Get this book Cracking the PM Interview: How to Land a Product Manager Job in Technology (Cracking the Interview & Career) https://www.amazon.com/dp/0984782818/ref=cm_sw_r_cp_api_glt_fabc_S3756RFZTVJ2SFCE51Q2
I'm probably not the best person to ask since I didnt get to PM via a traditional route. For context, I've been with my company for over 23yrs now. I actually started as an admin assistant (as in, someone's secretary) and then progressed through support and into product teams. I've been a technical PM now for a little over 10yrs of that total time and worked on everything from small projects to projects which impact millions of people every day. I dropped out of college, so no degree on my end, I just learn quickly and got lucky at the time I joined that tech smarts was all that was needed. I've had teams in the past actually remove educational requirements so they could hire me onto their team, so apparently that isnt super important if you can prove you can do the job.

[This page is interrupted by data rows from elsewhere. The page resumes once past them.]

[Reaction sequence 5]
1) Chorismate => Anthranilate. Chorismate + Ammonia <=> Anthranilate + Pyruvate + H2O (R00985, EC 4.1.3.27). Catalysed by anthranilate synthase component I: DK843_00875; anthranilate synthase component II: DK843_00855; anthranilate synthase: DK843_11945. Alternatively: Chorismate + L-Glutamine <=> Anthranilate + Pyruvate + L-Glutamate (R00986, EC 4.1.3.27). Catalysed by anthranilate synthase component I: DK843_00875; anthranilate synthase component II: DK843_00855; anthranilate synthase: DK843_11945.
2) Anthranilate => N-(5-Phospho-D-ribosyl)anthranilate. N-(5-Phospho-D-ribosyl)anthranilate + Diphosphate <=> Anthranilate + 5-Phospho-alpha-D-ribose 1-diphosphate (R01073, EC 2.4.2.18). Catalysed by anthranilate phosphoribosyltransferase: trpD (DK843_00845).
3) N-(5-Phospho-D-ribosyl)anthranilate <=> 1-(2-Carboxyphenylamino)-1-deoxy-D-ribulose 5-phosphate (R03509, EC 5.3.1.24). Catalysed by phosphoribosylanthranilate isomerase: DK843_03725.
4) 1-(2-Carboxyphenylamino)-1-deoxy-D-ribulose 5-phosphate => Indoleglycerol phosphate. 1-(2-Carboxyphenylamino)-1-deoxy-D-ribulose 5-phosphate <=> Indoleglycerol phosphate + CO2 + H2O (R03508, EC 4.1.1.48). Catalysed by indole-3-glycerol phosphate synthase: DK843_03460.
5) Indoleglycerol phosphate => L-Tryptophan. L-Serine + Indoleglycerol phosphate <=> L-Tryptophan + D-Glyceraldehyde 3-phosphate + H2O (R02722, EC 4.2.1.20). Catalysed by tryptophan synthase alpha chain: DK843_03715; tryptophan synthase beta chain: trpB (DK843_03720).

[Reaction sequence 6]
1) Glycerone phosphate <=> D-Glyceraldehyde 3-phosphate. D-Glyceraldehyde 3-phosphate <=> Glycerone phosphate (R01015, EC 5.3.1.1). Catalysed by triosephosphate isomerase (TIM): DK843_17650.
2) D-Glyceraldehyde 3-phosphate <=> 3-Phospho-D-glyceroyl phosphate. D-Glyceraldehyde 3-phosphate + Orthophosphate + NAD+ <=> 3-Phospho-D-glyceroyl phosphate + NADH + H+ (R01061, EC 1.2.1.12). Catalysed by glyceraldehyde 3-phosphate dehydrogenase (phosphorylating): DK843_07440, gap (DK843_11985), gap (DK843_13950).
3) 3-Phospho-D-glyceroyl phosphate <=> 3-Phospho-D-glycerate. ATP + 3-Phospho-D-glycerate <=> ADP + 3-Phospho-D-glyceroyl phosphate (R01512, EC 2.7.2.3). Catalysed by phosphoglycerate kinase: pgk (DK843_13955).
4) 3-Phospho-D-glycerate <=> 2-Phospho-D-glycerate. 2-Phospho-D-glycerate <=> 3-Phospho-D-glycerate (R01518, EC 5.4.2.11, 5.4.2.12). Catalysed by 2,3-bisphosphoglycerate-independent phosphoglycerate mutase: DK843_07165; 2,3-bisphosphoglycerate-dependent phosphoglycerate mutase: DK843_06315.
5) 2-Phospho-D-glycerate <=> Phosphoenolpyruvate. 2-Phospho-D-glycerate <=> Phosphoenolpyruvate + H2O (R00658, EC 4.2.1.11). Catalysed by enolase 1/2/3: DK843_07715.
6) Phosphoenolpyruvate => Pyruvate. ATP + Pyruvate <=> ADP + Phosphoenolpyruvate (R00200, EC 2.7.1.40). Catalysed by pyruvate kinase: pyk (DK843_13650).

[Reaction sequence 7]
1) L-Aspartate => 4-Phospho-L-aspartate. Reaction R00480 (DK843_18055), as in step 1 of reaction sequence 2.
2) 4-Phospho-L-aspartate => L-Aspartate 4-semialdehyde. Reaction R02291 (DK843_03745, asd), as in step 2 of reaction sequence 2.
3) L-Aspartate 4-semialdehyde => L-Homoserine. L-Homoserine + NAD+ <=> L-Aspartate 4-semialdehyde + NADH + H+ (R01773, EC 1.1.1.3). Catalysed by homoserine dehydrogenase: DK843_17940. Alternatively: L-Homoserine + NADP+ <=> L-Aspartate 4-semialdehyde + NADPH + H+ (R01775, EC 1.1.1.3). Catalysed by homoserine dehydrogenase: DK843_17940.
4) L-Homoserine => O-Phospho-L-homoserine. ATP + L-Homoserine <=> ADP + O-Phospho-L-homoserine (R01771, EC 2.7.1.39). Catalysed by homoserine kinase type II: DK843_10960.
5) O-Phospho-L-homoserine => L-Threonine. O-Phospho-L-homoserine + H2O <=> L-Threonine + Orthophosphate (R01466, EC 4.2.3.1). Catalysed by threonine synthase: DK843_17950.

[Reaction sequence 8]
1) D-Fructose 6-phosphate + D-Glyceraldehyde 3-phosphate <=> D-Erythrose 4-phosphate + D-Xylulose 5-phosphate (R01067, EC 2.2.1.1). Catalysed by transketolase: DK843_01365, tkt (DK843_13945).
2) D-Erythrose 4-phosphate + D-Fructose 6-phosphate <=> Sedoheptulose 7-phosphate + D-Glyceraldehyde 3-phosphate. Sedoheptulose 7-phosphate + D-Glyceraldehyde 3-phosphate <=> D-Erythrose 4-phosphate + D-Fructose 6-phosphate (R08575, EC 2.2.1.2). Catalysed by transaldolase: tal (DK843_11965).
3) Sedoheptulose 7-phosphate + D-Glyceraldehyde 3-phosphate <=> D-Ribose 5-phosphate + D-Xylulose 5-phosphate (R01641, EC 2.2.1.1). Catalysed by transketolase: DK843_01365, tkt.
4) D-Xylulose 5-phosphate <=> D-Ribulose 5-phosphate. D-Ribulose 5-phosphate <=> D-Xylulose 5-phosphate (R01529, EC 5.1.3.1). Catalysed by ribulose-phosphate 3-epimerase: DK843_00890.
5) D-Ribulose 5-phosphate <=> D-Ribose 5-phosphate. D-Ribose 5-phosphate <=> D-Ribulose 5-phosphate (R01056, EC 5.3.1.6). Catalysed by ribose 5-phosphate isomerase A: DK843_19360.

[Reaction sequence 9]
1) 3-Phospho-D-glycerate <=> 3-Phosphonooxypyruvate. 3-Phospho-D-glycerate + NAD+ <=> 3-Phosphonooxypyruvate + NADH + H+ (R01513, EC 1.1.1.95). Catalysed by D-3-phosphoglycerate dehydrogenase / 2-oxoglutarate reductase: DK843_15745.
2) 3-Phosphonooxypyruvate <=> O-Phospho-L-serine. O-Phospho-L-serine + 2-Oxoglutarate <=> 3-Phosphonooxypyruvate + L-Glutamate (R04173, EC 2.6.1.52). Catalysed by phosphoserine aminotransferase: DK843_01760.
3) O-Phospho-L-serine => L-Serine. O-Phospho-L-serine + H2O <=> L-Serine + Orthophosphate (R00582, EC 3.1.3.3). Catalysed by phosphoserine phosphatase: serB (DK843_07985).

[Reaction sequence 10]
1) Chorismate <=> Prephenate (R01715, EC 5.4.99.5). Catalysed by chorismate mutase / prephenate dehydratase: DK843_02020.
2) Prephenate => Phenylpyruvate. Prephenate <=> Phenylpyruvate + H2O + CO2 (R01373, EC 4.2.1.51, 4.2.1.91). Catalysed by cyclohexadienyl dehydratase: DK843_13785; chorismate mutase / prephenate dehydratase: DK843_02020.
3) Phenylpyruvate => L-Phenylalanine. L-Phenylalanine + 2-Oxoglutarate <=> Phenylpyruvate + L-Glutamate (R00694, EC 2.6.1.57, 2.6.1.9). Catalysed by histidinol-phosphate aminotransferase: DK843_11730, DK843_14710; aromatic-amino-acid transaminase: DK843_02155, DK843_13240.

[Reaction sequence 11]
1) Chorismate => Prephenate. Reaction R01715 (DK843_02020), as in step 1 of reaction sequence 10.
2) Prephenate => 3-(4-Hydroxyphenyl)pyruvate. Prephenate + NAD+ <=> 3-(4-Hydroxyphenyl)pyruvate + CO2 + NADH + H+ (R01728, EC 1.3.1.12). Catalysed by prephenate dehydrogenase: DK843_07465.
3) 3-(4-Hydroxyphenyl)pyruvate => L-Tyrosine. L-Tyrosine + 2-Oxoglutarate <=> 3-(4-Hydroxyphenyl)pyruvate + L-Glutamate (R00734, EC 2.6.1.57, 2.6.1.9). Catalysed by histidinol-phosphate aminotransferase: DK843_11730, DK843_14710; aromatic-amino-acid transaminase: DK843_02155, DK843_13240.

[Reaction sequence 12]
1) Oxaloacetate + Acetyl-CoA => Citrate. Citrate + CoA <=> Acetyl-CoA + H2O + Oxaloacetate (R00351, EC 2.3.3.1, 2.3.3.5). Catalysed by citrate synthase: gltA (DK843_18360); 2-methylcitrate synthase: DK843_00535.
2) Citrate => Isocitrate. Citrate <=> cis-Aconitate + H2O (R01325, EC 4.2.1.3). Catalysed by aconitate hydratase: acnA (DK843_09405); aconitate hydratase 2 / 2-methylisocitrate dehydratase: acnB (DK843_02380). Then: Isocitrate <=> cis-Aconitate + H2O (R01900, EC 4.2.1.3). Catalysed by aconitate hydratase: acnA; aconitate hydratase 2 / 2-methylisocitrate dehydratase: acnB. Alternatively: Citrate <=> Isocitrate (R01324, EC 4.2.1.3). Catalysed by aconitate hydratase: acnA; aconitate hydratase 2 / 2-methylisocitrate dehydratase: acnB.
3) Isocitrate => 2-Oxoglutarate. Isocitrate + NADP+ <=> Oxalosuccinate + NADPH + H+ (R01899, EC 1.1.1.42). Catalysed by isocitrate dehydrogenase: DK843_08880. Then: Oxalosuccinate <=> 2-Oxoglutarate + CO2 (R00268, EC 1.1.1.42). Catalysed by isocitrate dehydrogenase: DK843_08880. Alternatively: Isocitrate + NADP+ <=> 2-Oxoglutarate + CO2 + NADPH + H+ (R00267, EC 1.1.1.42). Catalysed by isocitrate dehydrogenase: DK843_08880.

[Reaction sequence 13]
1) L-Glutamate => L-Glutamyl 5-phosphate. ATP + L-Glutamate <=> ADP + L-Glutamyl 5-phosphate (R00239, EC 2.7.2.11). Catalysed by glutamate 5-kinase: DK843_15870.
2) L-Glutamyl 5-phosphate => L-Glutamate 5-semialdehyde. L-Glutamate 5-semialdehyde + Orthophosphate + NADP+ <=> L-Glutamyl 5-phosphate + NADPH + H+ (R03313, EC 1.2.1.41). Catalysed by glutamate-5-semialdehyde dehydrogenase: DK843_15450.
3) L-Glutamate 5-semialdehyde => (S)-1-Pyrroline-5-carboxylate. L-Glutamate 5-semialdehyde <=> (S)-1-Pyrroline-5-carboxylate + H2O (R03314). Non-enzymatic.
4) (S)-1-Pyrroline-5-carboxylate => L-Proline. L-Proline + NADP+ <=> (S)-1-Pyrroline-5-carboxylate + NADPH + H+ (R01251, EC 1.5.1.2). Catalysed by pyrroline-5-carboxylate reductase: DK843_14380.

[Reaction sequence 14]
1) Carbamoyl phosphate + L-Ornithine => L-Citrulline. Carbamoyl phosphate + L-Ornithine <=> Orthophosphate + L-Citrulline (R01398, EC 2.1.3.3). Catalysed by ornithine carbamoyltransferase: argF (DK843_00175), DK843_09520.
2) L-Citrulline + L-Aspartate => N-(L-Arginino)succinate. ATP + L-Citrulline + L-Aspartate <=> AMP + Diphosphate + N-(L-Arginino)succinate (R01954, EC 6.3.4.5). Catalysed by argininosuccinate synthase: DK843_00180.
3) N-(L-Arginino)succinate => L-Arginine + Fumarate. N-(L-Arginino)succinate <=> Fumarate + L-Arginine (R01086, EC 4.3.2.1). Catalysed by argininosuccinate lyase: argH (DK843_14090).

[Reaction sequence 15]
1) L-Serine => O-Acetyl-L-serine. L-Serine + Acetyl-CoA <=> O-Acetyl-L-serine + CoA (R00586, EC 2.3.1.30). Catalysed by serine O-acetyltransferase: cysE (DK843_14680).
2) O-Acetyl-L-serine + Hydrogen sulfide => L-Cysteine. O-Acetyl-L-serine + Hydrogen sulfide <=> L-Cysteine + Acetate (R00897, EC 2.5.1.47). Catalysed by cysteine synthase: cysK (DK843_08370), DK843_08560.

The main thing with PM is that it's a very loaded title based on company. There's an excellent book called Cracking the PM interview which can give you some scope for the role at some of the larger software companies. I happen to work for one of these companies and can confirm that most of what the author says about our interview style for PM candidates is accurate. Some things have changed over time but the foundation is covered there. Once you know the differences, you can then seek out what type of opportunity you'd like to have.
If I saw a resume with BS in software development but then an MBA, my assumption would be that you dont want to be a technical program manager but more of a business program manager who eventually wants to do lead work. May not be what you're looking for, just giving you some snap feedback on how I'd review such a resume.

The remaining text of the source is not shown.